Records to use
◆ ◆ ◆ ◆

MapMan bin: Protein biosynthesis > ribosome biogenesis > small ribosomal subunit (SSU) > SSU processome > pre-40S ribosomal subunit nuclear export > protein kinase (RIO2)
Species: Pisum sativum
Database: MapMan bin assignment (PLAZA 5.0)
Identifier: 17.1.3.2.2.3
Parent terms: is a Protein biosynthesis > ribosome biogenesis > small ribosomal subunit (SSU) > SSU processome > pre-40S ribosomal subunit nuclear export

Genes assigned to this bin (1):
- Psat7g090480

◆ ◆ ◆ ◆

What the exercise asks
Tally up the lines of the data above where the string "Protein" appears, and give only the count.

Reply
2